■ **Problem statement**:
Once the line containing "2. Geranyl diphosphate" is found in the records below, return it and each following line exactly, up to and including the line containing "[Compounds on the map]", and nothing else.

■ **Available data**:

DTDP-L-rhamnose biosynthesis in Flaviaesturariibacter aridisoli

Class: Carbohydrate biosynthesis. Proteins placed by automatic annotation (unreviewed entries).

Member: dTDP-4-dehydrorhamnose 3,5-epimerase (EC 5.1.3.13). Genes: rfbC (E0486_07445, A0A4R4E2Q4)
  dTDP-4-dehydro-6-deoxy-alpha-D-glucose = dTDP-4-dehydro-beta-L-rhamnose [RHEA:16969]
Member: dTDP-4-dehydrorhamnose reductase (EC 1.1.1.133). Genes: rfbD (E0486_07440, A0A4R4E0J4), E0486_04605 (A0A4R4E3A7), E0486_04270 (A0A4V2WN50)
  dTDP-beta-L-rhamnose + NADP(+) = dTDP-4-dehydro-beta-L-rhamnose + NADPH + H(+) [RHEA:21796]
DTDP-L-rhamnose biosynthesis in Flavobacterium araucananum

Class: Carbohydrate biosynthesis. Proteins placed by automatic annotation (unreviewed entries).

Member: dTDP-4-dehydrorhamnose 3,5-epimerase (EC 5.1.3.13). Genes: B0A64_04935 (A0A227PG26)
  dTDP-4-dehydro-6-deoxy-alpha-D-glucose = dTDP-4-dehydro-beta-L-rhamnose [RHEA:16969]
Member: dTDP-4-dehydrorhamnose reductase (EC 1.1.1.133). Genes: B0A64_04940 (A0A227PGT4)
  dTDP-beta-L-rhamnose + NADP(+) = dTDP-4-dehydro-beta-L-rhamnose + NADPH + H(+) [RHEA:21796]
Organism: Allobosea psychrotolerans. Proteins placed by automatic annotation (unreviewed entries).

Member: dTDP-4-dehydrorhamnose 3,5-epimerase (EC 5.1.3.13). Genes: CYD53_11930 (A0A2S4LY19), CYD53_11945 (A0A2S4LY36)
  dTDP-4-dehydro-6-deoxy-alpha-D-glucose = dTDP-4-dehydro-beta-L-rhamnose [RHEA:16969]
Member: dTDP-4-dehydrorhamnose reductase (EC 1.1.1.133). Genes: CYD53_11944 (A0A2S4LY24)
  dTDP-beta-L-rhamnose + NADP(+) = dTDP-4-dehydro-beta-L-rhamnose + NADPH + H(+) [RHEA:21796]

Pathway: dTDP-L-rhamnose biosynthesis (carbohydrate biosynthesis) in Allobosea psychrotolerans.
DTDP-L-rhamnose biosynthesis in Corynebacterium diphtheriae NCTC 13129

Class: Carbohydrate biosynthesis. Proteins placed by automatic annotation (unreviewed entries).

Other members. Genes: DIP0361 (Q6NJN7)
DTDP-L-rhamnose biosynthesis in Tritonibacter multivorans

Class: Carbohydrate biosynthesis. Proteins placed by automatic annotation (unreviewed entries).

Member: dTDP-4-dehydrorhamnose 3,5-epimerase (EC 5.1.3.13). Genes: rfbC (TRM7557_03062, A0A0P1GWR1)
  dTDP-4-dehydro-6-deoxy-alpha-D-glucose = dTDP-4-dehydro-beta-L-rhamnose [RHEA:16969]
Member: dTDP-4-dehydrorhamnose reductase (EC 1.1.1.133). Genes: rfbD (TRM7557_03064, A0A0P1GHE5)
  dTDP-beta-L-rhamnose + NADP(+) = dTDP-4-dehydro-beta-L-rhamnose + NADPH + H(+) [RHEA:21796]
DTDP-L-rhamnose biosynthesis in Desulfoprunum benzoelyticum

Class: Carbohydrate biosynthesis. Proteins placed by automatic annotation (unreviewed entries).

Member: dTDP-4-dehydrorhamnose 3,5-epimerase (EC 5.1.3.13). Genes: HNQ81_001277 (A0A840URV3)
  dTDP-4-dehydro-6-deoxy-alpha-D-glucose = dTDP-4-dehydro-beta-L-rhamnose [RHEA:16969]
Member: dTDP-4-dehydrorhamnose reductase (EC 1.1.1.133). Genes: HNQ81_000725 (A0A840UN10)
  dTDP-beta-L-rhamnose + NADP(+) = dTDP-4-dehydro-beta-L-rhamnose + NADPH + H(+) [RHEA:21796]
DTDP-L-rhamnose biosynthesis in Roseicella frigidaeris

Class: Carbohydrate biosynthesis. Proteins placed by automatic annotation (unreviewed entries).

Member: dTDP-4-dehydrorhamnose 3,5-epimerase (EC 5.1.3.13). Genes: rfbC (DOO78_16860, A0A327M6V4)
  dTDP-4-dehydro-6-deoxy-alpha-D-glucose = dTDP-4-dehydro-beta-L-rhamnose [RHEA:16969]
Member: dTDP-4-dehydrorhamnose reductase (EC 1.1.1.133). Genes: rfbD (DOO78_16870, A0A327M661)
  dTDP-beta-L-rhamnose + NADP(+) = dTDP-4-dehydro-beta-L-rhamnose + NADPH + H(+) [RHEA:21796]
DTDP-L-rhamnose biosynthesis in Enterococcus ratti

Class: Carbohydrate biosynthesis. Proteins placed by automatic annotation (unreviewed entries).

Member: dTDP-4-dehydrorhamnose 3,5-epimerase (EC 5.1.3.13). Genes: RV14_GL001032 (A0A1L8WDW0)
  dTDP-4-dehydro-6-deoxy-alpha-D-glucose = dTDP-4-dehydro-beta-L-rhamnose [RHEA:16969]
Other members. Genes: RV14_GL001030 (A0A1L8WDV9)
DTDP-L-rhamnose biosynthesis in Bacillus methanolicus MGA3

Class: Carbohydrate biosynthesis. Proteins placed by automatic annotation (unreviewed entries).

Other members. Genes: spsK (BMMGA3_07040, I3DZV4)
DTDP-L-rhamnose biosynthesis in Streptomyces asoensis

Class: Carbohydrate biosynthesis. Proteins placed by automatic annotation (unreviewed entries).

Member: dTDP-4-dehydrorhamnose 3,5-epimerase (EC 5.1.3.13). Genes: rfbC (G9272_40345, A0A6M4X6G7)
  dTDP-4-dehydro-6-deoxy-alpha-D-glucose = dTDP-4-dehydro-beta-L-rhamnose [RHEA:16969]
Other members. Genes: rfbD (G9272_40335, A0A6M4WZ42)
DTDP-L-rhamnose biosynthesis in Lihuaxuella thermophila

Class: Carbohydrate biosynthesis. Proteins placed by automatic annotation (unreviewed entries).

Other members. Genes: SAMN05444955_10627 (A0A1H8DX91), SAMN05444955_11111 (A0A1H8GD69)
DTDP-L-rhamnose biosynthesis in Paenibacillus agilis

Class: Carbohydrate biosynthesis. Proteins placed by automatic annotation (unreviewed entries).

Member: dTDP-4-dehydrorhamnose 3,5-epimerase (EC 5.1.3.13). Genes: rfbC (FPZ44_16585, A0A559IP24)
  dTDP-4-dehydro-6-deoxy-alpha-D-glucose = dTDP-4-dehydro-beta-L-rhamnose [RHEA:16969]
Other members. Genes: FPZ44_22155 (A0A559IHN4), rfbD (FPZ44_16575, A0A559IP18), rfbD (FPZ44_01270, A0A559J3Q8)
Organism: Coffea canephora
Source: MapMan bin assignment (PLAZA 5.0)

Genes assigned to this bin (1):
- Cc08_g09570

MapMan bin: External stimuli response > symbiont > symbiosis signalling pathway > CCaMK-IPD3 kinase complex > component CCaMK
Identifier: 26.10.1.5.1
Parent terms: is a External stimuli response > symbiont > symbiosis signalling pathway > CCaMK-IPD3 kinase complex
MapMan bin: External stimuli response > light > red/far red light > phytochrome-mediated agravitropism
Species: Vaccinium macrocarpon
Database: MapMan bin assignment (PLAZA 5.0)
Identifier: 26.1.1.8
Parent terms: is a External stimuli response > light > red/far red light
Child terms with annotated genes: External stimuli response > light > red/far red light > phytochrome-mediated agravitropism > regulator (GIL1) (1)

External stimuli response > light > red/far red light > phytochrome-mediated agravitropism > regulator (GIL1) (1):
- vmacro03002
Target: Ghrh
Organism: Mus musculus (translated from human by orthology)
Identifier: P16043
Protein name: Somatoliberin

Regulation collected from pathway and interaction resources:
Signalling regulators without a cited paper, each inhibits Ghrh: Adcyap1, Calca, Crh, Npy, Sst [Wang]
Signalling regulators without a cited paper, each activates Ghrh: Gal, Rere, Trh [Wang]
Gsx1 (GS homeobox 1) induces transcription of Ghrh [ExTRI, GEREDB, GOA; PMID 11731616, 8631293]
Ikzf1 induces transcription of Ghrh [ExTRI, GEREDB, NTNU.Curated; PMID 16467156]
RNA processing > pre-mRNA splicing > U2-type-intron-specific major spliceosome > U1 small nuclear ribonucleoprotein particle (snRNP) > protein factor (U1C)
Panicum hallii, MapMan bin assignment (PLAZA 5.0)

Identifier: 16.2.1.1.3
Parent terms: is a RNA processing > pre-mRNA splicing > U2-type-intron-specific major spliceosome > U1 small nuclear ribonucleoprotein particle (snRNP)

Genes assigned to this bin (1):
- Pahal.1G113800
Organism: Rattus norvegicus (translated from human by orthology)
Evidence: text mining, prediction, high-throughput screens or automatic expansion of pathway diagrams; not curated as such by hand

Text-mined or predicted regulation:
- Transcription factors without a cited paper, each regulates transcription of [this gene product]: Foxj2 [ReMap, DoRothEA confidence D]; Spi1 [PAZAR, DoRothEA confidence D]

Target: D3ZIP1
Identifier: D3ZIP1
Pathway: Terpenoid backbone biosynthesis - Nocardioides sp. JS614
KEGG pathway nca00900
Organism: Nocardioides sp. JS614 (Prokaryotes > Bacteria > Actinomycetota > Nocardioides)
Class: Metabolism > Metabolism of terpenoids and polyketides

Terpenoids, also known as isoprenoids, are a large class of natural products consisting of isoprene (C5) units. There are two biosynthetic pathways, the mevalonate pathway and the non-mevalonate pathway or the MEP/DOXP pathway, for the terpenoid building blocks: isopentenyl diphosphate (IPP) and dimethylallyl diphosphate (DMAPP). The action of prenyltransferases then generates higher-order building blocks: geranyl diphosphate (GPP), farsenyl diphosphate (FPP), and geranylgeranyl diphosphate (GGPP), which are the precursors of monoterpenoids (C10), sesquiterpenoids (C15), and diterpenoids (C20), respectively. Condensation of these building blocks gives rise to the precursors of sterols (C30) and carotenoids (C40). The MEP/DOXP pathway is absent in higher animals and fungi, but in green plants the MEP/DOXP and mevalonate pathways co-exist in separate cellular compartments. The MEP/DOXP pathway, operating in the plastids, is responsible for the formation of essential oil monoterpenes and linalyl acetate, some sesquiterpenes, diterpenes, and carotenoids and phytol. The mevalonate pathway, operating in the cytosol, gives rise to triterpenes, sterols, and most sesquiterpenes.

[C5 isoprenoid biosynthesis, non-mevalonate pathway (module M00096, partly present)]
1. D-Glyceraldehyde 3-phosphate + Pyruvate <=> 1-Deoxy-D-xylulose 5-phosphate. Pyruvate + D-Glyceraldehyde 3-phosphate <=> 1-Deoxy-D-xylulose 5-phosphate + CO2 (R05636, EC 2.2.1.7). Catalysed by 1-deoxy-D-xylulose-5-phosphate synthase: Noca_2859.
2. 1-Deoxy-D-xylulose 5-phosphate => 2-C-Methyl-D-erythritol 4-phosphate. 2-C-Methyl-D-erythritol 4-phosphate + NADP+ <=> 1-Deoxy-D-xylulose 5-phosphate + NADPH + H+ (R05688, EC 1.1.1.267). Catalysed by 1-deoxy-D-xylulose-5-phosphate reductoisomerase: Noca_3204.
3. 2-C-Methyl-D-erythritol 4-phosphate => 4-(Cytidine 5'-diphospho)-2-C-methyl-D-erythritol. 2-C-Methyl-D-erythritol 4-phosphate + CTP <=> 4-(Cytidine 5'-diphospho)-2-C-methyl-D-erythritol + Diphosphate (R05633, EC 2.7.7.60). Catalysed by 2-C-methyl-D-erythritol 4-phosphate cytidylyltransferase: Noca_4038.
4. 4-(Cytidine 5'-diphospho)-2-C-methyl-D-erythritol => 2-Phospho-4-(cytidine 5'-diphospho)-2-C-methyl-D-erythritol. 4-(Cytidine 5'-diphospho)-2-C-methyl-D-erythritol + ATP <=> 2-Phospho-4-(cytidine 5'-diphospho)-2-C-methyl-D-erythritol + ADP (R05634, EC 2.7.1.148). Catalysed by 4-diphosphocytidyl-2-C-methyl-D-erythritol kinase: Noca_3855.
5. 2-Phospho-4-(cytidine 5'-diphospho)-2-C-methyl-D-erythritol => 2-C-Methyl-D-erythritol 2,4-cyclodiphosphate. 2-Phospho-4-(cytidine 5'-diphospho)-2-C-methyl-D-erythritol <=> 2-C-Methyl-D-erythritol 2,4-cyclodiphosphate + CMP (R05637, EC 4.6.1.12). Catalysed by 2-C-methyl-D-erythritol 2,4-cyclodiphosphate synthase: Noca_4024.
6. 2-C-Methyl-D-erythritol 2,4-cyclodiphosphate => 1-Hydroxy-2-methyl-2-butenyl 4-diphosphate. 2-C-Methyl-D-erythritol 2,4-cyclodiphosphate + 2 Reduced ferredoxin <=> 1-Hydroxy-2-methyl-2-butenyl 4-diphosphate + H2O + 2 Oxidized ferredoxin (R08689, EC 1.17.7.1). Catalysed by (E)-4-hydroxy-3-methylbut-2-enyl-diphosphate synthase: Noca_3202. Alternatively: 1-Hydroxy-2-methyl-2-butenyl 4-diphosphate + H2O + Oxidized flavodoxin <=> 2-C-Methyl-D-erythritol 2,4-cyclodiphosphate + Reduced flavodoxin (R10859, EC 1.17.7.3). Catalysed by (E)-4-hydroxy-3-methylbut-2-enyl-diphosphate synthase: Noca_3202.
7. 1-Hydroxy-2-methyl-2-butenyl 4-diphosphate => Isopentenyl diphosphate. 1-Hydroxy-2-methyl-2-butenyl 4-diphosphate + 2 Reduced ferredoxin + 2 H+ <=> Isopentenyl diphosphate + 2 Oxidized ferredoxin + H2O (R05884, EC 1.17.7.4). Catalysed by 4-hydroxy-3-methylbut-2-en-1-yl diphosphate reductase: Noca_1075.
8. Isopentenyl diphosphate <=> Dimethylallyl diphosphate. Reaction R01123. No gene of this genome is placed on this step.

[C10-C20 isoprenoid biosynthesis, bacteria (module M00364, partly present)]
1. Dimethylallyl diphosphate + Isopentenyl diphosphate => Geranyl diphosphate. Dimethylallyl diphosphate + Isopentenyl diphosphate <=> Diphosphate + Geranyl diphosphate (R01658, EC 2.5.1.1). Catalysed by geranylgeranyl diphosphate synthase, type I: Noca_3084.
2. Geranyl diphosphate + Isopentenyl diphosphate => trans,trans-Farnesyl diphosphate. Geranyl diphosphate + Isopentenyl diphosphate <=> Diphosphate + trans,trans-Farnesyl diphosphate (R02003, EC 2.5.1.10). Catalysed by geranylgeranyl diphosphate synthase, type I: Noca_3084.
3. trans,trans-Farnesyl diphosphate + Isopentenyl diphosphate => Geranylgeranyl diphosphate. trans,trans-Farnesyl diphosphate + Isopentenyl diphosphate <=> Diphosphate + Geranylgeranyl diphosphate (R02061, EC 2.5.1.29). Catalysed by geranylgeranyl diphosphate synthase, type I: Noca_3084.

[Further reactions]
- Acetyl-CoA <=> Acetoacetyl-CoA. 2 Acetyl-CoA <=> CoA + Acetoacetyl-CoA (R00238, EC 2.3.1.9). Catalysed by acetyl-CoA C-acetyltransferase: Noca_1371, Noca_1797, Noca_1828, Noca_4142, Noca_2734, Noca_2740, Noca_2764, Noca_2847, Noca_4563.
- Geranyl diphosphate + Isopentenyl diphosphate => 2-cis,6-trans-Farnesyl diphosphate. Geranyl diphosphate + Isopentenyl diphosphate <=> 2-cis,6-trans-Farnesyl diphosphate + Diphosphate (R08528, EC 2.5.1.68). Catalysed by short-chain Z-isoprenyl diphosphate synthase: Noca_1056.
- 1-Hydroxy-2-methyl-2-butenyl 4-diphosphate => Dimethylallyl diphosphate. Dimethylallyl diphosphate + 2 Oxidized ferredoxin + H2O <=> 1-Hydroxy-2-methyl-2-butenyl 4-diphosphate + 2 Reduced ferredoxin + 2 H+ (R08210, EC 1.17.7.4). Catalysed by 4-hydroxy-3-methylbut-2-en-1-yl diphosphate reductase: Noca_1075.
- trans,trans-Farnesyl diphosphate => di-trans,poly-cis-Undecaprenyl diphosphate. trans,trans-Farnesyl diphosphate + 8 Isopentenyl diphosphate <=> di-trans,poly-cis-Undecaprenyl diphosphate + 8 Diphosphate (R06447, EC 2.5.1.31). Catalysed by undecaprenyl diphosphate synthase: Noca_1932.

[Compounds on the map]
Pyruvate; Acetyl-CoA; D-Glyceraldehyde 3-phosphate; Isopentenyl diphosphate; Dimethylallyl diphosphate; Acetoacetyl-CoA; Geranyl diphosphate; Geranylgeranyl diphosphate; (S)-3-Hydroxy-3-methylglutaryl-CoA; (R)-Mevalonate; trans,trans-Farnesyl diphosphate; (R)-5-Phosphomevalonate; (2E,6E)-Farnesol; (R)-5-Diphosphomevalonate; all-trans-Hexaprenyl diphosphate; cis-1,4-Polyisoprene; 2-trans,6-trans-Farnesal; all-trans-Nonaprenyl diphosphate; all-trans-Octaprenyl diphosphate; all-trans-Heptaprenyl diphosphate; Protein C-terminal S-farnesyl-L-cysteine; di-trans,poly-cis-Undecaprenyl diphosphate; Protein C-terminal S-farnesyl-L-cysteine methyl ester; Phytyl diphosphate; ditrans,polycis-Polyprenyl diphosphate; Polyprenol; 2-C-Methyl-D-erythritol 4-phosphate; 4-(Cytidine 5'-diphospho)-2-C-methyl-D-erythritol; 2-Phospho-4-(cytidine 5'-diphospho)-2-C-methyl-D-erythritol; 1-Deoxy-D-xylulose 5-phosphate; 2-C-Methyl-D-erythritol 2,4-cyclodiphosphate; 1-Hydroxy-2-methyl-2-butenyl 4-diphosphate; Isoprene; 2-cis,6-trans-Farnesyl diphosphate; all-trans-Decaprenyl diphosphate; trans,octacis-Decaprenyl diphosphate; Farnesylcysteine; 2-cis,6-cis-Farnesyl diphosphate; tritrans,heptacis-Undecaprenyl diphosphate; trans,polycis-Polyprenyl diphosphate; S-Farnesyl protein; trans,trans-Farnesyl phosphate; Isopentenyl phosphate; (R)-Mevalonate 3-phosphate; (R)-Mevalonate 3,5-bisphosphate; trans-Anhydromevalonate 5-phosphate

[Related pathways]
- Glycolysis / Gluconeogenesis; Ubiquinone and other terpenoid-quinone biosynthesis; Cysteine and methionine metabolism
# Cytoskeleton organisation > microfilament network > actin-membrane compartment interaction > NET-type actin-membrane nexus protein families > actin-binding protein (NET2)

Organism: Tarenaya hassleriana
Source: MapMan bin assignment (PLAZA 5.0)

Genes assigned to this bin (4):
THA.LOC104798693, THA.LOC104799790, THA.LOC104807669, THA.LOC104816795

Identifier: 20.2.5.1.2
Parent terms: is a Cytoskeleton organisation > microfilament network > actin-membrane compartment interaction > NET-type actin-membrane nexus protein families
One subsystem of Chlorella Ohadii GEM (fayazsoleymani/c_ohadii_GEM), a genome-scale metabolic model of Chlorella ohadii: 3 reactions and 7 genes.
The model file names no subsystems; reactions are grouped by the subsystem or pathway that their identifiers have in BiGG, VMH, KEGG or MetaCyc.

- D-glucopyranose-6-phosphate → alpha-D-glucopyranose 1-phosphate in the cytoplasm. phosphoglucomutase;alpha-phosphoglucomutase (EC 5.4.2.2), encoded by KAI7841900.1 and KAI7844144.1.
- alpha-D-glucopyranose 1-phosphate + H+ + ATP → diphosphate + ADP-alpha-D-glucose in the cytoplasm. glucose 1-phosphate adenylyltransferase;ADP-glucose pyrophosphorylase;glucose-1-phosphate adenylyltransferase_cytoplasm (EC 2.7.7.27), encoded by KAI7839496.1 and KAI7842730.1 and KAI7843515.1.
- D-glucopyranose-6-phosphate [cytoplasm] → pmet_PGLUCISOM-RXN [0]. glucose-6-phosphate isomerase;phosphoglucose isomerase;phosphohexose isomerase;glucose 6-phosphate isomerase;Glucose-6-phosphate isomerase (EC 5.3.1.9), encoded by KAI7835527.1 and KAI7837397.1. Closed in the default model.

Genes: KAI7839496.1, KAI7842730.1, KAI7843515.1, KAI7841900.1, KAI7844144.1, KAI7835527.1, KAI7837397.1

Subsystem: starch biosynthesis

■ **Reply**:
2. Geranyl diphosphate + Isopentenyl diphosphate => trans,trans-Farnesyl diphosphate. Geranyl diphosphate + Isopentenyl diphosphate <=> Diphosphate + trans,trans-Farnesyl diphosphate (R02003, EC 2.5.1.10). Catalysed by geranylgeranyl diphosphate synthase, type I: Noca_3084.
3. trans,trans-Farnesyl diphosphate + Isopentenyl diphosphate => Geranylgeranyl diphosphate. trans,trans-Farnesyl diphosphate + Isopentenyl diphosphate <=> Diphosphate + Geranylgeranyl diphosphate (R02061, EC 2.5.1.29). Catalysed by geranylgeranyl diphosphate synthase, type I: Noca_3084.

[Further reactions]
- Acetyl-CoA <=> Acetoacetyl-CoA. 2 Acetyl-CoA <=> CoA + Acetoacetyl-CoA (R00238, EC 2.3.1.9). Catalysed by acetyl-CoA C-acetyltransferase: Noca_1371, Noca_1797, Noca_1828, Noca_4142, Noca_2734, Noca_2740, Noca_2764, Noca_2847, Noca_4563.
- Geranyl diphosphate + Isopentenyl diphosphate => 2-cis,6-trans-Farnesyl diphosphate. Geranyl diphosphate + Isopentenyl diphosphate <=> 2-cis,6-trans-Farnesyl diphosphate + Diphosphate (R08528, EC 2.5.1.68). Catalysed by short-chain Z-isoprenyl diphosphate synthase: Noca_1056.
- 1-Hydroxy-2-methyl-2-butenyl 4-diphosphate => Dimethylallyl diphosphate. Dimethylallyl diphosphate + 2 Oxidized ferredoxin + H2O <=> 1-Hydroxy-2-methyl-2-butenyl 4-diphosphate + 2 Reduced ferredoxin + 2 H+ (R08210, EC 1.17.7.4). Catalysed by 4-hydroxy-3-methylbut-2-en-1-yl diphosphate reductase: Noca_1075.
- trans,trans-Farnesyl diphosphate => di-trans,poly-cis-Undecaprenyl diphosphate. trans,trans-Farnesyl diphosphate + 8 Isopentenyl diphosphate <=> di-trans,poly-cis-Undecaprenyl diphosphate + 8 Diphosphate (R06447, EC 2.5.1.31). Catalysed by undecaprenyl diphosphate synthase: Noca_1932.

[Compounds on the map]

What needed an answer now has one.